“If you saw him in a dark alley at night, most people would be scared,” said Keanon Alderson, associate professor of business and director of the Business Administration Program at California Baptist University, when speaking of the fall graduation’s student speaker.
Clad in his signature flannel and motorcycle vest with tattoos on his 250-pound frame and a bald head, Tyler Johnson, senior business administration major, is not what some people would expect of a student speaker at graduation. However, some believe it is exactly what makes him influential.
A Riverside native, Johnson graduated high school at 16. He joined the military the next year and was deployed to Sicily, Italy.
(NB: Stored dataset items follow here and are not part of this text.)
Organism: Sodiomyces alkalinus F11. Proteins placed by automatic annotation (unreviewed entries).

Member: glycogen(starch) synthase (EC 2.4.1.11). Genes: SODALDRAFT_327274 (A0A3N2Q8M2)
  [(1->4)-alpha-D-glucosyl](n) + UDP-alpha-D-glucose = [(1->4)-alpha-D-glucosyl](n+1) + UDP + H(+) [RHEA:18549]
Other members. Genes: SODALDRAFT_317499 (A0A3N2PKD6), SODALDRAFT_311126 (A0A3N2PVA4)

Pathway: glycogen biosynthesis (glycan biosynthesis) in Sodiomyces alkalinus F11.
Glycogen biosynthesis in Methylophaga muralis

Class: Glycan biosynthesis. Proteins placed by automatic annotation (unreviewed entries).

Member: glucose-1-phosphate adenylyltransferase (EC 2.7.7.27). Genes: glgC (A9E74_01078, A0A1E3GT18)
  alpha-D-glucose 1-phosphate + ATP + H(+) = ADP-alpha-D-glucose + diphosphate [RHEA:12120]
Member: starch synthase (EC 2.4.1.21). Genes: glgA (A9E74_00375, A0A1E3GUW8)
  [(1->4)-alpha-D-glucosyl](n) + ADP-alpha-D-glucose = [(1->4)-alpha-D-glucosyl](n+1) + ADP + H(+) [RHEA:18189]
Other members. Genes: glgB (A9E74_01079, A0A1E3GSY3)
Organism: Thiocapsa rosea. Proteins placed by automatic annotation (unreviewed entries).

Member: glucose-1-phosphate adenylyltransferase (EC 2.7.7.27). Genes: glgC (BDD21_1296, A0A495V3E9), glgC (BDD21_3201, A0A495V8U5)
  alpha-D-glucose 1-phosphate + ATP + H(+) = ADP-alpha-D-glucose + diphosphate [RHEA:12120]
Member: starch synthase (EC 2.4.1.21). Genes: glgA (BDD21_2138, A0A495V5Y7), glgA (BDD21_4453, A0A495VC43), glgA (BDD21_5293, A0A495VEC7)
  [(1->4)-alpha-D-glucosyl](n) + ADP-alpha-D-glucose = [(1->4)-alpha-D-glucosyl](n+1) + ADP + H(+) [RHEA:18189]
Other members. Genes: glgB (BDD21_1295, A0A495V3F8)

Pathway: glycogen biosynthesis (glycan biosynthesis) in Thiocapsa rosea.
Organism: Endozoicomonas elysicola. Proteins placed by automatic annotation (unreviewed entries).

Member: glucose-1-phosphate adenylyltransferase (EC 2.7.7.27). Genes: glgC (GV64_07695, A0A081K913)
  alpha-D-glucose 1-phosphate + ATP + H(+) = ADP-alpha-D-glucose + diphosphate [RHEA:12120]
Member: starch synthase (EC 2.4.1.21). Genes: glgA (GV64_07700, A0A081K914)
  [(1->4)-alpha-D-glucosyl](n) + ADP-alpha-D-glucose = [(1->4)-alpha-D-glucosyl](n+1) + ADP + H(+) [RHEA:18189]
Other members. Genes: glgB (GV64_07675, A0A081K910), glgB (GV64_07705, A0A081K915)

Pathway: glycogen biosynthesis (glycan biosynthesis) in Endozoicomonas elysicola.
Glycogen biosynthesis in Nocardia mexicana

Class: Glycan biosynthesis. Proteins placed by automatic annotation (unreviewed entries).

Member: glucose-1-phosphate adenylyltransferase (EC 2.7.7.27). Genes: glgC (DFR68_103422, A0A370HAH0)
  alpha-D-glucose 1-phosphate + ATP + H(+) = ADP-alpha-D-glucose + diphosphate [RHEA:12120]
Other members. Genes: glgB (DFR68_11113, A0A370GRA0)
Glycogen biosynthesis in Rhizoctonia solani

Class: Glycan biosynthesis. Proteins placed by automatic annotation (unreviewed entries).

Member: glycogen(starch) synthase (EC 2.4.1.11). Genes: RSOLAG22IIIB_06299 (A0A0K6GDQ6)
  [(1->4)-alpha-D-glucosyl](n) + UDP-alpha-D-glucose = [(1->4)-alpha-D-glucosyl](n+1) + UDP + H(+) [RHEA:18549]
Other members. Genes: RSOLAG22IIIB_01383 (A0A0K6G5G0)
Glycogen biosynthesis in Methylocystis parvus

Class: Glycan biosynthesis. Proteins placed by automatic annotation (unreviewed entries).

Member: glucose-1-phosphate adenylyltransferase (EC 2.7.7.27). Genes: glgC (F7D14_06700, A0A6B8M458)
  alpha-D-glucose 1-phosphate + ATP + H(+) = ADP-alpha-D-glucose + diphosphate [RHEA:12120]
Member: starch synthase (EC 2.4.1.21). Genes: glgA (F7D14_06695, A0A6B8M4E6)
  [(1->4)-alpha-D-glucosyl](n) + ADP-alpha-D-glucose = [(1->4)-alpha-D-glucosyl](n+1) + ADP + H(+) [RHEA:18189]
Other members. Genes: glgB (F7D14_06705, A0A6B8MCU0)
Organism: Enterococcus devriesei. Proteins placed by automatic annotation (unreviewed entries).

Member: glucose-1-phosphate adenylyltransferase (EC 2.7.7.27). Genes: glgC (RV00_GL001245, A0A1L8SXN3)
  alpha-D-glucose 1-phosphate + ATP + H(+) = ADP-alpha-D-glucose + diphosphate [RHEA:12120]
Member: starch synthase (EC 2.4.1.21). Genes: glgA (RV00_GL001247, A0A1L8SY06)
  [(1->4)-alpha-D-glucosyl](n) + ADP-alpha-D-glucose = [(1->4)-alpha-D-glucosyl](n+1) + ADP + H(+) [RHEA:18189]
Other members. Genes: RV00_GL001244 (A0A1L8SXJ7)

Pathway: glycogen biosynthesis (glycan biosynthesis) in Enterococcus devriesei.
Glycogen biosynthesis in Acetoanaerobium sticklandii DSM 519

Class: Glycan biosynthesis. Proteins placed by automatic annotation (unreviewed entries).

Member: glucose-1-phosphate adenylyltransferase (EC 2.7.7.27). Genes: glgC (CLOST_0967, E3PXC5)
  alpha-D-glucose 1-phosphate + ATP + H(+) = ADP-alpha-D-glucose + diphosphate [RHEA:12120]
Member: starch synthase (EC 2.4.1.21). Genes: glgA (CLOST_0969, E3PXC7)
  [(1->4)-alpha-D-glucosyl](n) + ADP-alpha-D-glucose = [(1->4)-alpha-D-glucosyl](n+1) + ADP + H(+) [RHEA:18189]
- Glycerol-3-phosphate + CDP-1,2-didodecanoylglycerol <-> CMP + Phosphatidylglycerophosphate didodecanoyl in the cytosol. Phosphatidylglycerol synthase (n-C12:0) (EC 2.7.8.5), no gene assigned.
- CTP + 1,2-ditetradecanoyl-sn-glycerol 3-phosphate <-> PPi + CDP-1,2-ditetradecanoylglycerol in the cytosol. CDP-diacylglycerol synthetase (n-C14:0) (EC 2.7.7.41), no gene assigned.
- Glycerol-3-phosphate + CDP-1,2-ditetradecanoylglycerol <-> CMP + Phosphatidylglycerophosphate ditetradecanoyl in the cytosol. Phosphatidylglycerol synthase (n-C14:0) (EC 2.7.8.5), no gene assigned.
- CTP + 1,2-ditetradec-7-enoyl-sn-glycerol 3-phosphate <-> PPi + CDP-1,2-ditetradec-7-enoylglycerol in the cytosol. CDP-diacylglycerol synthetase (n-C14:1) (EC 2.7.7.41), no gene assigned.
- Glycerol-3-phosphate + CDP-1,2-ditetradec-7-enoylglycerol <-> CMP + Phosphatidylglycerophosphate ditetradec-7-enoyl in the cytosol. Phosphatidylglycerol synthase (n-C14:1) (EC 2.7.8.5), no gene assigned.
- CTP + 1,2-dihexadecanoyl-sn-glycerol 3-phosphate <-> PPi + CDP-1,2-dihexadecanoylglycerol in the cytosol. CDP-diacylglycerol synthetase (n-C16:0) (EC 2.7.7.41), no gene assigned.
- Glycerol-3-phosphate + CDP-1,2-dihexadecanoylglycerol -> CMP + Phosphatidylglycerophosphate dihexadecanoyl in the cytosol. Phosphatidylglycerol synthase (n-C16:0) (EC 2.7.8.5), no gene assigned.
- CTP + 1,2-dihexadec-9-enoyl-sn-glycerol 3-phosphate <-> PPi + CDP-1,2-dihexadec-9-enoylglycerol in the cytosol. CDP-diacylglycerol synthetase (n-C16:1) (EC 2.7.7.41), no gene assigned.
- Glycerol-3-phosphate + CDP-1,2-dihexadec-9-enoylglycerol <-> CMP + Phosphatidylglycerophosphate dihexadec-9-enoyl in the cytosol. Phosphatidylglycerol synthase (n-C16:1) (EC 2.7.8.5), no gene assigned.
- CTP + 1,2-dioctadecanoyl-sn-glycerol 3-phosphate <-> PPi + CDP-1,2-dioctadecanoylglycerol in the cytosol. CDP-diacylglycerol synthetase (n-C18:0) (EC 2.7.7.41), no gene assigned.
- Glycerol-3-phosphate + CDP-1,2-dioctadecanoylglycerol <-> CMP + Phosphatidylglycerophosphate dioctadecanoyl in the cytosol. Phosphatidylglycerol synthase (n-C18:0) (EC 2.7.8.5), no gene assigned.
- CTP + 1,2-dioctadec-11-enoyl-sn-glycerol 3-phosphate <-> PPi + CDP-1,2-dioctadec-11-enoylglycerol in the cytosol. CDP-diacylglycerol synthetase (n-C18:1) (EC 2.7.7.41), no gene assigned.
- Glycerol-3-phosphate + CDP-1,2-dioctadec-11-enoylglycerol <-> CMP + Phosphatidylglycerophosphate dioctadec-11-enoyl in the cytosol. Phosphatidylglycerol synthase (n-C18:1) (EC 2.7.8.5), no gene assigned.
- CTP + L-Cysteine + 4-phosphopantothenate -> Phosphate + H+ + CDP + (R)-4'-Phosphopantothenoyl-L-cysteine in the cytosol. phosphopantothenate-cysteine ligase (EC 6.3.2.5), no gene assigned.
- CTP + 1,2-diisoheptadecanoyl-sn-glycerol 3-phosphate <-> PPi + CDP-1,2-diisoheptadecanoylglycerol in the cytosol. isoheptadecanoyl-phosphatidate cytidylyltransferase (EC 2.7.7.41), no gene assigned.
- Glycerol-3-phosphate + CDP-1,2-diisoheptadecanoylglycerol -> CMP + Diisoheptadecanoylphosphatidylglycerophosphate in the cytosol. isoheptadecanoyl-CDPdiacylglycerol:sn-glycerol-3-phosphate 3-phosphatidyltransferase (EC 2.7.8.5), no gene assigned.
- CTP + 1,2-dianteisoheptadecanoyl-sn-glycerol 3-phosphate <-> PPi + CDP-1,2-dianteisoheptadecanoylglycerol in the cytosol. anteisoheptadecanoyl-phosphatidate cytidylyltransferase (EC 2.7.7.41), no gene assigned.
- Glycerol-3-phosphate + CDP-1,2-dianteisoheptadecanoylglycerol -> CMP + Dianteisoheptadecanoylphosphatidylglycerophosphate in the cytosol. anteisoheptadecanoyl-CDPdiacylglycerol:sn-glycerol-3-phosphate 3-phosphatidyltransferase (EC 2.7.8.5), no gene assigned.
- CTP + 1,2-diisotetradecanoyl-sn-glycerol 3-phosphate <-> PPi + CDP-1,2-diisotetradecanoylglycerol in the cytosol. isotetradecanoyl-phosphatidate cytidylyltransferase (EC 2.7.7.41), no gene assigned.
- Glycerol-3-phosphate + CDP-1,2-diisotetradecanoylglycerol -> CMP + Diisotetradecanoylphosphatidylglycerophosphate in the cytosol. isotetradecanoyl-CDPdiacylglycerol:sn-glycerol-3-phosphate 3-phosphatidyltransferase (EC 2.7.8.5), no gene assigned.
- CTP + 1,2-diisopentadecanoyl-sn-glycerol 3-phosphate <-> PPi + CDP-1,2-diisopentadecanoylglycerol in the cytosol. isopentadecanoyl-phosphatidate cytidylyltransferase (EC 2.7.7.41), no gene assigned.
- Glycerol-3-phosphate + CDP-1,2-diisopentadecanoylglycerol -> CMP + Diisopentadecanoylphosphatidylglycerophosphate in the cytosol. isopentadecanoyl-CDPdiacylglycerol:sn-glycerol-3-phosphate 3-phosphatidyltransferase (EC 2.7.8.5), no gene assigned.
- CTP + 1,2-dianteisopentadecanoyl-sn-glycerol 3-phosphate <-> PPi + CDP-1,2-dianteisopentadecanoylglycerol in the cytosol. anteisopentadecanoyl-phosphatidate cytidylyltransferase (EC 2.7.7.41), no gene assigned.
- Glycerol-3-phosphate + CDP-1,2-dianteisopentadecanoylglycerol -> CMP + Dianteisopentadecanoylphosphatidylglycerophosphate in the cytosol. anteisopentadecanoyl-CDPdiacylglycerol:sn-glycerol-3-phosphate 3-phosphatidyltransferase (EC 2.7.8.5), no gene assigned.
- CTP + 1,2-diisohexadecanoyl-sn-glycerol 3-phosphate <-> PPi + CDP-1,2-diisohexadecanoylglycerol in the cytosol. isohexadecanoyl-phosphatidate cytidylyltransferase (EC 2.7.7.41), no gene assigned.
- Glycerol-3-phosphate + CDP-1,2-diisohexadecanoylglycerol -> CMP + Diisohexadecanoylphosphatidylglycerophosphate in the cytosol. isohexadecanoyl-CDPdiacylglycerol:sn-glycerol-3-phosphate 3-phosphatidyltransferase (EC 2.7.8.5), no gene assigned.
- 2-Oxobutyrate + 2-Hydroxyethyl-ThPP -> TPP + 2-Aceto-2-hydroxybutanoate in the cytosol. (S)-2-Aceto-2-hydroxybutanoate pyruvate-lyase (carboxylating) (EC 2.2.1.6), no gene assigned.
- TPP + D-Xylulose5-phosphate <-> Glyceraldehyde3-phosphate + 2-(1,2-Dihydroxyethyl)-TPP in the cytosol. D-xylulose-5-phosphate:thiamin diphosphate (EC 2.2.1.1, 2.2.1.3), no gene assigned.
- TPP + Sedoheptulose7-phosphate <-> ribose-5-phosphate + 2-(1,2-Dihydroxyethyl)-TPP in the cytosol. D-Sedoheptulose-7-phosphate:thiamin diphosphate (EC 2.2.1.1), no gene assigned.
- H2O + Acetamide -> NH3 + Acetate in the cytosol. Acetamide amidohydrolase (EC 3.5.1.4), no gene assigned.
- CoA + 2-Amino-acetoacetate -> Acetyl-CoA + Glycine in the cytosol. Acetyl-CoA:glycine C-acetyltransferase (EC 2.3.1.29), no gene assigned.
- Glycine + Succinyl-CoA <-> CoA + 2-Amino-3-oxoadipate in the cytosol. Succinyl-CoA:glycine C-succinyl-transferase(decarboxylating) (EC 2.3.1.37), no gene assigned.
- H+ + 2-Amino-3-oxoadipate -> CO2 + 5-Aminolevulinate in the cytosol. Succinyl-CoA:glycine C-succinyl-transferase(decarboxylating) (EC 2.3.1.37), no gene assigned.
- H2O + Glycodeoxycholate <-> Glycine + Deoxycholate in the cytosol. Glycodeoxycholate amidohydrolase (EC 3.5.1.24), no gene assigned.
- H2O + Taurodeoxycholate <-> Taurine + Deoxycholate in the cytosol. Taurodeoxycholate amidohydrolase (EC 3.5.1.24), no gene assigned.
- ATP + D-Fructose -> ADP + D-fructose-6-phosphate in the cytosol. ATP:D-fructose 6-phosphotransferase (EC 2.7.1.1, 2.7.1.4), no gene assigned.
- PPi + D-fructose-6-phosphate -> Phosphate + H+ + D-fructose-1,6-bisphosphate in the cytosol. Pyrophosphate:D-fructose-6-phosphate 1-phosphotransferase (EC 2.7.1.90), no gene assigned.
- D-glucose-6-phosphate <-> D-fructose-6-phosphate in the cytosol. D-Glucose-6-phosphate ketol-isomerase (EC 5.3.1.9), no gene assigned.
- NADP + trans-1,2-Dihydrobenzene-1,2-diol -> NADPH + H+ + Catechol in the cytosol. trans-1,2-dihydrobenzene-1,2-diol:NADP+ oxidoreductase (EC 1.3.1.20), no gene assigned.
- H2O + cellobiose 6-phoshate -> D-Glucose + D-glucose-6-phosphate in the cytosol. 6-Phospho-beta-D-glucosyl-(1,4)-D-gluxose glucohydrolase (EC 3.2.1.86), no gene assigned.
- Maltose + Maltohexaose <-> D-Glucose + Maltoheptaose in the cytosol. Amylomaltase (maltohexaose) (EC 2.4.1.25), no gene assigned.
- ATP + D-Glucose -> ADP + beta-D-Glucose 6-phosphate in the cytosol. Glucokinase (EC 2.7.1.2), no gene assigned.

After returning, he attended CBU and during his sophomore year, he heard about Bikers Against Child Abuse while watching the news. BACA is an organization built of motorcycle riders intent on protecting children who have been abused.
He said he unintentionally met a representative the exact day he had decided to call for more information.
“I wanted to focus on something that would be positive with my biker image, but wasn’t even thinking of using motorcycles to do it,” Johnson said.
After speaking with the representative, he attended two consecutive meetings, which are required for people interested in joining and became a supporter for a year.
To be a supporter, BACA candidates must have a thorough background check and are later evaluated to determine if they are dedicated members. Once a member, they receive a patch on their cut, or jacket, to signify membership, which Johnson said he wears proudly every day.
As a BACA member, Johnson said he has the privilege of helping kids feel safe.
The organization has two different levels of participation and protection, which include guarding and escorting the child where they need to go and holding “awareness rides” in the area to announce their presence and show support.
“These kids are braver than I could ever imagine,” Johnson said. “They have instilled so much strength into me.”
Lisa Singer, administrative assistant in the Career Center, said society’s expectations on how someone should look do not apply to Johnson.
“(Johnson) may look one way, but he has a heart that is pliable,” Singer said. “He has taken the investment of an education seriously. He recognizes it as a gift. And in turn, he wants to pour into others so it is important for students to see that. He comes in, looking hard and rough around the edges, then you get to know his heart. He has a heart that wants to serve.”
Singer said Johnson is a relatable person, regardless of the way he looks to society, who will make an excellent speaker.